The London Tree and Woodland Community Grant Scheme (CGS) supports projects that promote or protect trees and woodlands and engage local communities. 

Over the three grant rounds from 2012-15 the CGS supported 68 projects which involved over 8,000 people in tree-planting and woodland management, and over 8,000 trees were planted. Among the projects were initiatives to plant trees in disused spaces on housing estates, funding for woodland activities for children, and improving woodland accessibility and management.
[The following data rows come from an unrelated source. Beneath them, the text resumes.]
Pathway: Mismatch repair - Vibrio furnissii
KEGG pathway vfu03430
Organism: Vibrio furnissii (Prokaryotes > Bacteria > other Gammaproteobacteria > Vibrio)
Class: Genetic Information Processing > Replication and repair

DNA mismatch repair (MMR) is a highly conserved biological pathway that plays a key role in maintaining genomic stability. MMR corrects DNA mismatches generated during DNA replication, thereby preventing mutations from becoming permanent in dividing cells. MMR also suppresses homologous recombination and was recently shown to play a role in DNA damage signaling. Defects in MMR are associated with genome-wide instability, predisposition to certain types of cancer including HNPCC, resistance to certain chemotherapeutic agents, and abnormalities in meiosis and sterility in mammalian systems. The Escherichia coli MMR pathway has been extensively studied and is well characterized. In E. coli, the mismatch-activated MutS-MutL-ATP complex licenses MutH to incise the nearest unmethylated GATC sequence. UvrD and an exonuclease generate a gap. This gap is filled by pol III and DNA ligase. The GATC sites are then methylated by Dam. Several human MMR proteins have been identified based on their homology to E. coli MMR proteins. These include human homologs of MutS and MutL. Although E. coli MutS and MutL proteins are homodimers, human MutS and MutL homologs are heterodimers. The role of hemimethylated dGATC sites as a signal for strand discrimination is not conserved from E. coli to human. Human MMR is presumed to be nick-directed in vivo, and is thought to discriminate daughter and template strands using a strand-specific nick.

Genes
- vfu_A02981: DNA mismatch repair protein [K03555]
- vfu_A00017: DNA mismatch repair protein MutL [K03572]
- vfu_A00968: DNA mismatch repair protein MutH [K03573]
- vfu_A00224: DNA-dependent helicase II [K03657; EC 5.6.2.4]
- vfu_A02120: exonuclease I [K01141; EC 3.1.11.1]
- vfu_A02768: exodeoxyribonuclease VII, large subunit [K03601; EC 3.1.11.6]
- vfu_A02694: exodeoxyribonuclease VII small subunit [K03602; EC 3.1.11.6]
- vfu_A00878: ssDNA exonuclease RecJ [K07462; EC 3.1.-.-]
- vfu_A03120: single strand DNA-binding protein - SSB [K03111]
- vfu_A01084: DNA polymerase III subunit alpha [K02337; EC 2.7.7.7]
- vfu_A00312: DNA polymerase III, beta chain [K02338; EC 2.7.7.7]
- vfu_A02545: DNA polymerase III subunits gamma and tau [K02343; EC 2.7.7.7]
- vfu_A02648: DNA polymerase III, delta subunit [K02340; EC 2.7.7.7]
- vfu_A01314: DNA polymerase III, delta prime subunit [K02341; EC 2.7.7.7]
- vfu_A01763: DNA polymerase III subunit epsilon [K02342; EC 2.7.7.7]
- vfu_B00901: DNA polymerase III, alpha subunit [K02342; EC 2.7.7.7]
- vfu_B01248: DNA polymerase III, epsilon subunit [K02342; EC 2.7.7.7]
- vfu_A01094: DNA polymerase III, epsilon subunit [K02342; EC 2.7.7.7]
- vfu_A00065: DNA polymerase III subunit epsilon [K02342; EC 2.7.7.7]
- vfu_A01172: DNA polymerase III, epsilon chain [K02342; EC 2.7.7.7]
- vfu_A00760: DNA polymerase III subunit chi [K02339; EC 2.7.7.7]
- vfu_A00953: DNA polymerase III subunit psi [K02344; EC 2.7.7.7]
- vfu_A02632: DNA ligase [K01972; EC 6.5.1.2]
- vfu_A00637: DNA adenine methylase [K06223; EC 2.1.1.72]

Applications are now open for round four of the Community Grant Scheme. Grants of £2,000-£10,000 are available. The deadline for applications is noon on Monday 7 September for projects over the winter of 2015-16.

The scheme aims to:

  • Ensure trees and woodlands contribute to a high quality environment.
  • Help foster community and individual well-being and social inclusion through contact with trees and woodlands.
  • Build capacity for community-led tree and woodland projects.
  • Encourage the planting of the right tree in the right place.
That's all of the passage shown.